I've been thinking a lot about my life and the many seasons I've been through.
Childhood, early marriage, young motherhood (bless my soul), and now The Middle Place (as I prefer to call it, since the term "middle-aged" just needs to go away).
I've been thinking about how many things I've seen and experienced.
About how hard I've always tried to check all the "right" boxes and do all the "right" things, despite life throwing so many curve balls. (Honestly, I think I should be a professional baseball player by now.)
I've been thinking about what I would say to my past self. What I would say to make it all just feel a little bit better.
And without a doubt, and without hesitation, I would tell me to love myself more.
Pure, honest, compassionate, love - directed emphatically, yet ever-so-gently inward.
I would tell myself that self-love isn't tacky, selfish, egocentric, or arrogant.
That loving myself wouldn't make me love others any less.
That's not how love works.
Authentic, honest love has a magical way of multiplying, not dividing.

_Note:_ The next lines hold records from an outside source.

TRBV29-1: predicted functional interactions
Reactome functional interaction network. Organism: Homo sapiens.

TRBV29-1 has a predicted functional interaction (classifier score) with BTLA (0.90), CD2 (0.95), CD3D (0.90), CD3E (0.90), CD3G (0.90), CD40LG (0.89), CD8A (0.92), CRTAM (0.91), FCRL3 (0.90), IL12RB1 (0.93), ITK (0.89), LAX1 (0.91), LCK (0.90), PTPRC (0.94), SH2D1A (0.89), SIT1 (0.92), SLAMF1 (0.90), SLAMF6 (0.94), THEMIS (0.91), TRAC (0.95), TRAV12-1 (0.95), TRAV12-2 (0.96), TRAV12-3 (0.90), TRAV13-1 (0.96), TRAV13-2 (0.92), TRAV14DV4 (0.88), TRAV17 (0.91), TRAV2 (0.91), TRAV21 (0.88), TRAV3 (0.95), TRAV5 (0.90), TRAV8-2 (0.91), TRAV8-3 (0.92), TRAV8-4 (0.93), TRAV8-6 (0.93), TRAV9-2 (0.90), TRBC1 (0.95), TRBC2 (0.94), TRBV10-3 (0.90), TRBV11-2 (0.91), TRBV18 (0.92), TRBV19 (0.96), TRBV2 (0.95), TRBV20-1 (0.96), TRBV24-1 (0.89), TRBV27 (0.90), TRBV28 (0.96), TRBV3-1 (0.93), TRBV4-1 (0.91), TRBV5-1 (0.96), TRBV5-4 (0.88), TRBV5-6 (0.89), TRBV6-1 (0.90), TRBV6-5 (0.90), TRBV6-6 (0.92), TRBV7-6 (0.89), TRBV7-9 (0.93), TRBV9 (0.95).
Regulon: Potri.015G077700 targets
Species: Populus trichocarpa
Database: PlantRegMap
Method: promoter motif matches that lie in conserved elements or pass the FunTFBS conservation filter

Targets with a functional binding site (FunTFBS) (5):
Potri.017G127300 Potri.018G009000 Potri.017G148800 Potri.001G440200 Potri.006G048600

Targets with a motif in a conserved element (15):
Potri.001G113000, Potri.002G046000, Potri.002G119500, Potri.003G119200, Potri.006G092400, Potri.006G196600, Potri.008G094500, Potri.010G135500, Potri.011G154700, Potri.012G058400, Potri.012G138900, Potri.013G140800, Potri.013G141700, Potri.014G094800, Potri.018G029400
A KEGG organism pathway
Organism: Mucilaginibacter gotjawali (Prokaryotes > Bacteria > Bacteroidota > Mucilaginibacter)

Reaction sequence 1:
(1) UDP-N-acetyl-alpha-D-glucosamine => UDP-3-O-(3-hydroxytetradecanoyl)-N-acetylglucosamine. (3R)-3-Hydroxytetradecanoyl-[acyl-carrier protein] + UDP-N-acetyl-alpha-D-glucosamine <=> Acyl-carrier protein + UDP-3-O-(3-hydroxytetradecanoyl)-N-acetylglucosamine (R04567, EC 2.3.1.129). Catalysed by UDP-N-acetylglucosamine acyltransferase: lpxA (MgSA37_00673).
(2) UDP-3-O-(3-hydroxytetradecanoyl)-N-acetylglucosamine => UDP-3-O-(3-hydroxytetradecanoyl)-D-glucosamine. UDP-3-O-(3-hydroxytetradecanoyl)-N-acetylglucosamine + H2O <=> UDP-3-O-(3-hydroxytetradecanoyl)-D-glucosamine + Acetate (R04587, EC 3.5.1.108). Catalysed by UDP-3-O-[3-hydroxymyristoyl] N-acetylglucosamine deacetylase / 3-hydroxyacyl-[acyl-carrier-protein] dehydratase: lpxC (MgSA37_00674).
(3) UDP-3-O-(3-hydroxytetradecanoyl)-D-glucosamine => UDP-2,3-bis(3-hydroxytetradecanoyl)glucosamine. UDP-3-O-(3-hydroxytetradecanoyl)-D-glucosamine + (3R)-3-Hydroxytetradecanoyl-[acyl-carrier protein] <=> UDP-2,3-bis(3-hydroxytetradecanoyl)glucosamine + Acyl-carrier protein (R04550, EC 2.3.1.191). Catalysed by UDP-3-O-[3-hydroxymyristoyl] glucosamine N-acyltransferase: lpxD (MgSA37_00675).
(4) UDP-2,3-bis(3-hydroxytetradecanoyl)glucosamine => Lipid X. Reaction R04549. No gene of this genome is placed on this step.
(5) UDP-2,3-bis(3-hydroxytetradecanoyl)glucosamine + Lipid X => Lipid A disaccharide. Reaction R04606. No gene of this genome is placed on this step.
(6) Lipid A disaccharide => 2,3,2'3'-Tetrakis(3-hydroxytetradecanoyl)-D-glucosaminyl-1,6-beta-D-glucosamine 1,4'-bisphosphate. ATP + Lipid A disaccharide <=> ADP + 2,3,2'3'-Tetrakis(3-hydroxytetradecanoyl)-D-glucosaminyl-1,6-beta-D-glucosamine 1,4'-bisphosphate (R04657, EC 2.7.1.130). Catalysed by tetraacyldisaccharide 4'-kinase: lpxK (MgSA37_04140).
(7) 2,3,2'3'-Tetrakis(3-hydroxytetradecanoyl)-D-glucosaminyl-1,6-beta-D-glucosamine 1,4'-bisphosphate => 3-Deoxy-D-manno-octulosonyl-lipid IV(A). 2,3,2'3'-Tetrakis(3-hydroxytetradecanoyl)-D-glucosaminyl-1,6-beta-D-glucosamine 1,4'-bisphosphate + CMP-3-deoxy-D-manno-octulosonate <=> 3-Deoxy-D-manno-octulosonyl-lipid IV(A) + CMP (R04658, EC 2.4.99.12). Catalysed by 3-deoxy-D-manno-octulosonic-acid transferase: waaA (MgSA37_00525).
(8) 3-Deoxy-D-manno-octulosonyl-lipid IV(A) => KDO2-lipid IVA. 3-Deoxy-D-manno-octulosonyl-lipid IV(A) + CMP-3-deoxy-D-manno-octulosonate <=> KDO2-lipid IVA + CMP (R05074, EC 2.4.99.13). Catalysed by 3-deoxy-D-manno-octulosonic-acid transferase: waaA.
(9) KDO2-lipid IVA => Lauroyl-KDO2-lipid IV(A). Dodecanoyl-[acyl-carrier protein] + KDO2-lipid IVA <=> Lauroyl-KDO2-lipid IV(A) + Acyl-carrier protein (R05146, EC 2.3.1.241). Catalysed by Kdo2-lipid IVA lauroyltransferase/acyltransferase: htrB (MgSA37_02761).
(10) Lauroyl-KDO2-lipid IV(A) => KDO2-lipid A. Reaction R05075. No gene of this genome is placed on this step.

Further reactions:
- 4'-Dephosphorylated 1-PEtN-KDO-lipid A => H. pylori KDO-lipid A. 4'-Dephosphorylated 1-PEtN-KDO-lipid A + H2O <=> H. pylori KDO-lipid A + (R)-3-(Tetradecanoyloxy)hexadecanoic acid (R12204, EC 3.1.1.-). Catalysed by lipid A 3-O-deacylase: MgSA37_01339.
- KDO2-lipid A => 3'-O-Deacylated KDO2-lipid A. KDO2-lipid A + H2O <=> 3'-O-Deacylated KDO2-lipid A + (R)-3-(Tetradecanoyloxy)tetradecanoic acid (R12196, EC 3.1.1.-). Catalysed by lipid A 3-O-deacylase: MgSA37_01339.
- KDO2-lipid A => (S)-2-Hydroxymyristate-modified lipid A. KDO2-lipid A + 2-Oxoglutarate + Oxygen <=> (S)-2-Hydroxymyristate-modified lipid A + Succinate + CO2 (R12210, EC 1.14.11.-). Catalysed by beta-hydroxylase: MgSA37_04131.
- D-Arabinose 5-phosphate => 3-Deoxy-D-manno-octulosonate 8-phosphate. 3-Deoxy-D-manno-octulosonate 8-phosphate + Orthophosphate <=> Phosphoenolpyruvate + D-Arabinose 5-phosphate + H2O (R03254, EC 2.5.1.55). Catalysed by 2-dehydro-3-deoxyphosphooctonate aldolase (KDO 8-P synthase): kdsA (MgSA37_02823).
- 3-Deoxy-D-manno-octulosonate 8-phosphate => 3-Deoxy-D-manno-octulosonate. 3-Deoxy-D-manno-octulosonate 8-phosphate + H2O <=> 3-Deoxy-D-manno-octulosonate + Orthophosphate (R03350, EC 3.1.3.45). Catalysed by 3-deoxy-D-manno-octulosonate 8-phosphate phosphatase (KDO 8-P phosphatase): kdsC (MgSA37_01795).
- 3-Deoxy-D-manno-octulosonate => CMP-3-deoxy-D-manno-octulosonate. CTP + 3-Deoxy-D-manno-octulosonate <=> Diphosphate + CMP-3-deoxy-D-manno-octulosonate (R03351, EC 2.7.7.38). Catalysed by 3-deoxy-manno-octulosonate cytidylyltransferase (CMP-KDO synthetase): kpsU (MgSA37_03402).
- Sedoheptulose 7-phosphate <=> D-glycero-beta-D-manno-Heptose 7-phosphate (R05645, EC 5.3.1.28). Catalysed by D-sedoheptulose 7-phosphate isomerase: gmhA1 (MgSA37_03424).
- D-glycero-beta-D-manno-Heptose 1,7-bisphosphate => D-glycero-beta-D-manno-Heptose 1-phosphate. D-glycero-beta-D-manno-Heptose 1,7-bisphosphate + H2O <=> D-glycero-beta-D-manno-Heptose 1-phosphate + Orthophosphate (R05647, EC 3.1.3.82). Catalysed by D-glycero-D-manno-heptose 1,7-bisphosphate phosphatase: gmhB (MgSA37_02410).
- D-glycero-beta-D-manno-Heptose 1-phosphate => ADP-D-glycero-beta-D-manno-heptose. ATP + D-glycero-beta-D-manno-Heptose 1-phosphate <=> Diphosphate + ADP-D-glycero-beta-D-manno-heptose (R05644, EC 2.7.7.70). Catalysed by D-glycero-beta-D-manno-heptose 1-phosphate adenylyltransferase: hldE (MgSA37_03425).
- Sedoheptulose 7-phosphate <=> D-glycero-alpha-D-manno-Heptose 7-phosphate (R09769, EC 5.3.1.28). Catalysed by D-sedoheptulose 7-phosphate isomerase: gmhA1.
- D-glycero-alpha-D-manno-Heptose 1,7-bisphosphate => D-glycero-alpha-D-manno-Heptose 1-phosphate. D-glycero-alpha-D-manno-Heptose 1,7-bisphosphate + H2O <=> D-glycero-alpha-D-manno-Heptose 1-phosphate + Orthophosphate (R09771, EC 3.1.3.83). Catalysed by D-glycero-D-manno-heptose 1,7-bisphosphate phosphatase: gmhB.
- Octadecanoyl-[acyl-carrier protein] + H. pylori KDO2-lipid IVA <=> Stearoyl-KDO2-lipid IVA + Acyl-carrier protein (R12193, EC 2.3.1.-). Catalysed by Kdo2-lipid IVA lauroyltransferase/acyltransferase: htrB.
- D-Arabinose 5-phosphate <=> D-Ribulose 5-phosphate (R01530, EC 5.3.1.13). Catalysed by arabinose-5-phosphate isomerase: kpsF (MgSA37_02822).
- 3-Deoxy-D-manno-octulosonyl-lipid IV(A) + CMP-3-deoxy-D-manno-octulosonate <=> Di[3-deoxy-D-manno-octulosonyl]-lipid IV(A) + CMP (R06285, EC 2.4.99.13). Catalysed by 3-deoxy-D-manno-octulosonic-acid transferase: waaA.

Other genes on the map:
- rfaF (MgSA37_03544): ADP-heptose--LPS heptosyltransferase 2 [K02843; EC 2.4.99.24]

This pathway is Lipopolysaccharide biosynthesis - Mucilaginibacter gotjawali.
KEGG pathway mgot00540
Class: Metabolism > Glycan biosynthesis and metabolism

So today, as I go through all the changes that are happening right now in The Middle Place, I am committed to being kinder to myself.
No more mental torture.
No more obsessive perfectionism.
No more comparison.
It's enough.
And if it just so happens that I do fall into those traps again (which I most definitely will),
I will love myself, even still.
(The concepts in this blog post do not replace the need for proper mental health care. If you are experiencing mental illness, please seek help through a licensed mental health professional.)